■ **EXERCISE DESCRIPTION**: From the entries that follow, gather each line holding the word "oxoheptaryl".

■ **DATASET ENTRIES**:
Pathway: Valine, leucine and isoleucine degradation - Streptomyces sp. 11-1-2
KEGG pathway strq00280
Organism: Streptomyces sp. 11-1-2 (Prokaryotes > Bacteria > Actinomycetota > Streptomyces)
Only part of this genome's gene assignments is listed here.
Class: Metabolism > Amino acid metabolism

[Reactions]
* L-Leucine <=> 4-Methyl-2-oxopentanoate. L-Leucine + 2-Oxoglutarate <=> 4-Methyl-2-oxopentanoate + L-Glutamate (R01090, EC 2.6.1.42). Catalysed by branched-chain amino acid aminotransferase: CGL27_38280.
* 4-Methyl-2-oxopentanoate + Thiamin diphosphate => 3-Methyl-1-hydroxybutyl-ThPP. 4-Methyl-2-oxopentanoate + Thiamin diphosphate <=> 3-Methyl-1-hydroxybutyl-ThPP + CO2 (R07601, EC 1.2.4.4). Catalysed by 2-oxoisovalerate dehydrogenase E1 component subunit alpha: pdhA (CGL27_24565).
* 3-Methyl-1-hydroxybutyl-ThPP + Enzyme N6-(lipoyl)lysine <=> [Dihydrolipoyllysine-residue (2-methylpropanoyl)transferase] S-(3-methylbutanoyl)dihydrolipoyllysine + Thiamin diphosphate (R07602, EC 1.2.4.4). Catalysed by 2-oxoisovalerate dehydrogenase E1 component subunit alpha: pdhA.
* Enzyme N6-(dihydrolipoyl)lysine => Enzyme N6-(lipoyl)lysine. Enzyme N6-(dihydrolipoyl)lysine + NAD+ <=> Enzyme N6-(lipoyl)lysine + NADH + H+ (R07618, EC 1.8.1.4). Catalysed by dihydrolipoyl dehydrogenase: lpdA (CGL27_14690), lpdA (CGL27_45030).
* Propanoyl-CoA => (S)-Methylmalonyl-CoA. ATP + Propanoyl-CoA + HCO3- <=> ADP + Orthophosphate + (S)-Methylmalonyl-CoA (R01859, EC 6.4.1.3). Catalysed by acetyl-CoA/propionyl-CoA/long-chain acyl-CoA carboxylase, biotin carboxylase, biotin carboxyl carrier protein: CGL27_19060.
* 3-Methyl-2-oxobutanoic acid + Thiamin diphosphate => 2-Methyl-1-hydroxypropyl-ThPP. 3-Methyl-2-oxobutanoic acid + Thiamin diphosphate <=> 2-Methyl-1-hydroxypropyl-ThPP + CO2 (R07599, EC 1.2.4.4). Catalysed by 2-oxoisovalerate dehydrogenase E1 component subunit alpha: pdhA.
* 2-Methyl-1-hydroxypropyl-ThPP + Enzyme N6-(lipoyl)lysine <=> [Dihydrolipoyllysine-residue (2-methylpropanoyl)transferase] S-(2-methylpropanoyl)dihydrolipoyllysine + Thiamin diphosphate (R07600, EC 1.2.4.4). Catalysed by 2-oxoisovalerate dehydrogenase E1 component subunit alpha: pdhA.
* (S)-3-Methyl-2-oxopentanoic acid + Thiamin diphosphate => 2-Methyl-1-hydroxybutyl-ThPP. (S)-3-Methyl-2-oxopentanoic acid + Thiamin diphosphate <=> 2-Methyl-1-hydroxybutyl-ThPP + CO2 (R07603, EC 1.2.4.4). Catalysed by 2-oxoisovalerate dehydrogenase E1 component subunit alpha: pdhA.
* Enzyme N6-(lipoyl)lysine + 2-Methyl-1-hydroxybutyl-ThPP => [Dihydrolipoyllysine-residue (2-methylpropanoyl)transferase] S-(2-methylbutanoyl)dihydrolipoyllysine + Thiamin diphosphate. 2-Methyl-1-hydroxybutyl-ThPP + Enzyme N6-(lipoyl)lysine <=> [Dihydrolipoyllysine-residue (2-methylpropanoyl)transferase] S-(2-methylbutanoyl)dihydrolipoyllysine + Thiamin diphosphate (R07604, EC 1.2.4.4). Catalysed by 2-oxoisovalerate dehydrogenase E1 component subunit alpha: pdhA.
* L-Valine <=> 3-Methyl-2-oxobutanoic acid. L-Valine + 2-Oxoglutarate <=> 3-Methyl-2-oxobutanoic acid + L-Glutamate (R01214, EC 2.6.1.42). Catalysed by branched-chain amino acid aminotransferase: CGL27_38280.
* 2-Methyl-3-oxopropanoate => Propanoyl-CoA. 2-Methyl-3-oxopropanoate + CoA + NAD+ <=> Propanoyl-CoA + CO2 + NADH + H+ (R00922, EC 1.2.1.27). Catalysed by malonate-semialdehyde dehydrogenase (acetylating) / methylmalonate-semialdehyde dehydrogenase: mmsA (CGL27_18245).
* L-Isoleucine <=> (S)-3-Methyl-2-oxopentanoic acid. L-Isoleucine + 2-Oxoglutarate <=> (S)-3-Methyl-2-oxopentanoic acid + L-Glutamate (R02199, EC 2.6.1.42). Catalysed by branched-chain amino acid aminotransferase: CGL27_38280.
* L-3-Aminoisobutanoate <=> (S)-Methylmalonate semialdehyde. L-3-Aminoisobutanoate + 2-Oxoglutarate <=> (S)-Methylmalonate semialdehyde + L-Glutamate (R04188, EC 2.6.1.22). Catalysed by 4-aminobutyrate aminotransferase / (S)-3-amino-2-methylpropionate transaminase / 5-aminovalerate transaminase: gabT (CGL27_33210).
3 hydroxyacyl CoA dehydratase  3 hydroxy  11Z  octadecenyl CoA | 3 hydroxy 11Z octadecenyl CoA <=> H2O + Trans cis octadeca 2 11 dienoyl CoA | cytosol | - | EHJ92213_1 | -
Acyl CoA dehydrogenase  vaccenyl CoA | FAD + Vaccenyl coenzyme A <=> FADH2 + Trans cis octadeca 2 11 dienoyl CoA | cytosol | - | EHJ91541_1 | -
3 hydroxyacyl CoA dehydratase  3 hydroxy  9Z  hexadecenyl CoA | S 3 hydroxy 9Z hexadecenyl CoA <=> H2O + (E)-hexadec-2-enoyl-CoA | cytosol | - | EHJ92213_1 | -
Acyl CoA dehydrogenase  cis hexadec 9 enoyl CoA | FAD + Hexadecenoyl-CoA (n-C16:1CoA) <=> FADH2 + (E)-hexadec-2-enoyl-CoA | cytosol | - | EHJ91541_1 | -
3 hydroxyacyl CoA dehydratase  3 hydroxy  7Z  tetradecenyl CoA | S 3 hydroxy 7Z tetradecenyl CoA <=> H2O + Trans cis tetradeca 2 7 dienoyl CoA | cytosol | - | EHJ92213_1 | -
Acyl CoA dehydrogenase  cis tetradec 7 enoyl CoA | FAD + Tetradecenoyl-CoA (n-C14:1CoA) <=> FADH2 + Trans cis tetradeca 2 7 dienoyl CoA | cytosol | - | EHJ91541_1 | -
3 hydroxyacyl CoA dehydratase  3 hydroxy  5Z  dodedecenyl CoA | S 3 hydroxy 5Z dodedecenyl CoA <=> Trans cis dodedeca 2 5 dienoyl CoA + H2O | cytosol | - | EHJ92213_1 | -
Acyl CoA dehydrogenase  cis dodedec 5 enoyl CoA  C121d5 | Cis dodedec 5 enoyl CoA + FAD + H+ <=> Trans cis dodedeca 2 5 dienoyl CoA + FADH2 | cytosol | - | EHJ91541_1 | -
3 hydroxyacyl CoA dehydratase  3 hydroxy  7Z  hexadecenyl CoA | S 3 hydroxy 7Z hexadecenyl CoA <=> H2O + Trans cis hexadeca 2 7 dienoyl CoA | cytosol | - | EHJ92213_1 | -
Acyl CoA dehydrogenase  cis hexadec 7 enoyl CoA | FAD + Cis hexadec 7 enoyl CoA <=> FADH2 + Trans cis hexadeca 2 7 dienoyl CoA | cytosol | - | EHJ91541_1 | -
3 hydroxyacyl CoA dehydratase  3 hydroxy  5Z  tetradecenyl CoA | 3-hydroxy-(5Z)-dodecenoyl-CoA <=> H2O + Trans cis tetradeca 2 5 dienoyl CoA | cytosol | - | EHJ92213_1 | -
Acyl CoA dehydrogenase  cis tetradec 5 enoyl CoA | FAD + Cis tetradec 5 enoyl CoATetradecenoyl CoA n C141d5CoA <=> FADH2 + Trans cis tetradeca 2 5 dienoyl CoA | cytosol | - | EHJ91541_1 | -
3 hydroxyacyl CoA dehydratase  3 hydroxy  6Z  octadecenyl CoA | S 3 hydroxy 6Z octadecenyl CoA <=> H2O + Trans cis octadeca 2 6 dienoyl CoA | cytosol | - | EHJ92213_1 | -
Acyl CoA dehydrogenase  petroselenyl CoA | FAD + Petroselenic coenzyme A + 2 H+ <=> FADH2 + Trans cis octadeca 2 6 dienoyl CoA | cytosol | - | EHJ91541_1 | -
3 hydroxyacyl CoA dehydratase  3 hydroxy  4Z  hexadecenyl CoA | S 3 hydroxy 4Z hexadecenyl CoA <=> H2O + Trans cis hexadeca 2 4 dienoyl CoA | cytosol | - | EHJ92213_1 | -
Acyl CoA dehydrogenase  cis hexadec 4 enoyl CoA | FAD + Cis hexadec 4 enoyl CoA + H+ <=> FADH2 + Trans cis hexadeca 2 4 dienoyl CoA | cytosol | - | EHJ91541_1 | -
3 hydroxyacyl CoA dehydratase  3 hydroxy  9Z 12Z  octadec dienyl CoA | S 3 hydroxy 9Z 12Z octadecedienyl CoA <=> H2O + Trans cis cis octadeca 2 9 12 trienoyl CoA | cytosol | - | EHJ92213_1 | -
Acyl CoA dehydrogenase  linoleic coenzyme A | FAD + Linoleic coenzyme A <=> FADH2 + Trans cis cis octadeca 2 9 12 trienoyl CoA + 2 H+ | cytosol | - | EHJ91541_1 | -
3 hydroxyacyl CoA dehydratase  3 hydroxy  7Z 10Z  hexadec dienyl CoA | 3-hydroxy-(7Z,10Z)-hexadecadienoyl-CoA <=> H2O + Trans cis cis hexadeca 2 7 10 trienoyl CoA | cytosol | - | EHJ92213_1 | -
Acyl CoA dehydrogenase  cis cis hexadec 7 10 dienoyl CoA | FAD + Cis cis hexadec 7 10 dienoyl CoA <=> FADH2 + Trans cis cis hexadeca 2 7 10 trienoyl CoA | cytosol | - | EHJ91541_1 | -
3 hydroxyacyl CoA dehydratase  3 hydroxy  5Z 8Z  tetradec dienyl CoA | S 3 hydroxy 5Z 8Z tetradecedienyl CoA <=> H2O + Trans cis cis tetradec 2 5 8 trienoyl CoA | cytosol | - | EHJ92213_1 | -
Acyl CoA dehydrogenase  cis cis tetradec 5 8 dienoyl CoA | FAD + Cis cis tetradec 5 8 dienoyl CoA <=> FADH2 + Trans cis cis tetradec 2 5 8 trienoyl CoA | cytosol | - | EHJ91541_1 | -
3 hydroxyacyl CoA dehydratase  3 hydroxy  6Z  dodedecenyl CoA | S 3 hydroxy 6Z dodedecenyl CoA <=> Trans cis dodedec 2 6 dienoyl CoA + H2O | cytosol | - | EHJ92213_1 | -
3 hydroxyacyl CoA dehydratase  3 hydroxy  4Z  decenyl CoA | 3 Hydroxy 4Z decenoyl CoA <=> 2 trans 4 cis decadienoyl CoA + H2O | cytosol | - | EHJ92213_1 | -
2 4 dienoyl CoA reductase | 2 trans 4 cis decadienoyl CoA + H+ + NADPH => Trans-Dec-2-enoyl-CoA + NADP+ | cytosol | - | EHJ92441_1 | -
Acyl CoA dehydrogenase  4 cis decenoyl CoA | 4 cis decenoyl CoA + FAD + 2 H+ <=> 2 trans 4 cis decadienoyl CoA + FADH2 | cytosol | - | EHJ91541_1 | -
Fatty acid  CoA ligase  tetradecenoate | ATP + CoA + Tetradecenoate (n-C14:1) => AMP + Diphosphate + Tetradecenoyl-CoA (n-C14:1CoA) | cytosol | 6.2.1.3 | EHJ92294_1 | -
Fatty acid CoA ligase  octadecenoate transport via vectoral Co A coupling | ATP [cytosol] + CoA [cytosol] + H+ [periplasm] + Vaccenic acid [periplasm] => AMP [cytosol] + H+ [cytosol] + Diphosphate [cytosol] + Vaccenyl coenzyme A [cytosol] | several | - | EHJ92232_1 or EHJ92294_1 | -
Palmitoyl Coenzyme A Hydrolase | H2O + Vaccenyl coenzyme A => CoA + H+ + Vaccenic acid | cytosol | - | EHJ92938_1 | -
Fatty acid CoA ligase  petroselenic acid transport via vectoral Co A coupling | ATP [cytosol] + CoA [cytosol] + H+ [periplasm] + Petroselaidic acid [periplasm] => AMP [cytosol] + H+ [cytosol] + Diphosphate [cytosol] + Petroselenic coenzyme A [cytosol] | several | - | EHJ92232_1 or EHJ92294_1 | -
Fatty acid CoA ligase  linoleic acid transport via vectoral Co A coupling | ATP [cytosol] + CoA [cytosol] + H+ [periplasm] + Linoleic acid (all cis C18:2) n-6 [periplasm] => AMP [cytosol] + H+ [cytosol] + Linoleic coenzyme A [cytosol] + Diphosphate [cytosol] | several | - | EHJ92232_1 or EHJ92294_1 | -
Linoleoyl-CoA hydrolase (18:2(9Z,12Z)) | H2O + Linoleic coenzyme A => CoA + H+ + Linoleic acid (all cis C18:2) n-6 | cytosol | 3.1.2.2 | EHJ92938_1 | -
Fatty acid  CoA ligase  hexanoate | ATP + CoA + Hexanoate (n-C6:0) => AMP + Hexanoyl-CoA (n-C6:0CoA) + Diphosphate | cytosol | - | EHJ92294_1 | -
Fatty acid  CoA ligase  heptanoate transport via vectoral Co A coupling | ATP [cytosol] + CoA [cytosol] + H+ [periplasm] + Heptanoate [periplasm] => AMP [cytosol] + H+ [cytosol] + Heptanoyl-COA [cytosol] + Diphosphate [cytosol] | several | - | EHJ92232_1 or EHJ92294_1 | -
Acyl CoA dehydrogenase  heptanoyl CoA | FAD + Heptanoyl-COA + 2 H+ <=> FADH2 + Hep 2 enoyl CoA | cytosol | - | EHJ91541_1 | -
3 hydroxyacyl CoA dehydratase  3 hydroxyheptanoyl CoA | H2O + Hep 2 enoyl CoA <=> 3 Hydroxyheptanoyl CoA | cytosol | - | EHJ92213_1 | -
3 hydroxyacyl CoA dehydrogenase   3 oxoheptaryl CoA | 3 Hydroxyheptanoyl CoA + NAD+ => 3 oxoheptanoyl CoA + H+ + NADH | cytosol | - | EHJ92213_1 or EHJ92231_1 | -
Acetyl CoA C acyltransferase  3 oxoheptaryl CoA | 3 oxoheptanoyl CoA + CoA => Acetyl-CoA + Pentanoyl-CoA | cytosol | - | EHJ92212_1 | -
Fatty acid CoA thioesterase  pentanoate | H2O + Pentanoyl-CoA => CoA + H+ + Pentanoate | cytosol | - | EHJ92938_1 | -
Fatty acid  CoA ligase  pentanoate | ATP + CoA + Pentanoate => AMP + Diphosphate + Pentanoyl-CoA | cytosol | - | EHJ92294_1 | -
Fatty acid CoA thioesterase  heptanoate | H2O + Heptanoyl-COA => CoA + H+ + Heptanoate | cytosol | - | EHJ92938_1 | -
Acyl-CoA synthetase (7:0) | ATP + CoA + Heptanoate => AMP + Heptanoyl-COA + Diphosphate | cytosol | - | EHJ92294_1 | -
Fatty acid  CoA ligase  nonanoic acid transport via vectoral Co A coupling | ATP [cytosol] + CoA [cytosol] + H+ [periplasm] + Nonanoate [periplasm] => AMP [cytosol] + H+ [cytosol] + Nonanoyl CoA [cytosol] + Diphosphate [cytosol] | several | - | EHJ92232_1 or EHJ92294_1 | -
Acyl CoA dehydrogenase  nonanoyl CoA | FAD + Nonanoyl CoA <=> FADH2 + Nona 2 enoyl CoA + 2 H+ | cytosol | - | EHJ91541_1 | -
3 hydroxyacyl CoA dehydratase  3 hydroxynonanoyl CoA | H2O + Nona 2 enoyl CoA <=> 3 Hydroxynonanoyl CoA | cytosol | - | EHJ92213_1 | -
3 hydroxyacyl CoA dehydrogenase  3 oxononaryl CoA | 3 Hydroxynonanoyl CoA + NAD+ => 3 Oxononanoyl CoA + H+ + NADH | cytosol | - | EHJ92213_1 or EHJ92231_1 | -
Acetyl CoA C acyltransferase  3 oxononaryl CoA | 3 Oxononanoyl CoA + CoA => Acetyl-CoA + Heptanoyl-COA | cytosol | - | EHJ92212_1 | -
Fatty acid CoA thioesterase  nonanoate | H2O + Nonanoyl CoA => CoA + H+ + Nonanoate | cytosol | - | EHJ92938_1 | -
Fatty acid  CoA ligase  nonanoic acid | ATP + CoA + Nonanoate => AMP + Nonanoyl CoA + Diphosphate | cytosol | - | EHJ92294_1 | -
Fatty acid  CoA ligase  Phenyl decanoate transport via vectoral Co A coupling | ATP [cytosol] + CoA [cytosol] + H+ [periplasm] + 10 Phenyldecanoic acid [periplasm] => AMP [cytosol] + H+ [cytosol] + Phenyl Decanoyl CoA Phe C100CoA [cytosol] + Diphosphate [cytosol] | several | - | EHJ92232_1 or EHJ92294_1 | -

■ **RESPONSE**:
3 hydroxyacyl CoA dehydrogenase   3 oxoheptaryl CoA | 3 Hydroxyheptanoyl CoA + NAD+ => 3 oxoheptanoyl CoA + H+ + NADH | cytosol | - | EHJ92213_1 or EHJ92231_1 | -
Acetyl CoA C acyltransferase  3 oxoheptaryl CoA | 3 oxoheptanoyl CoA + CoA => Acetyl-CoA + Pentanoyl-CoA | cytosol | - | EHJ92212_1 | -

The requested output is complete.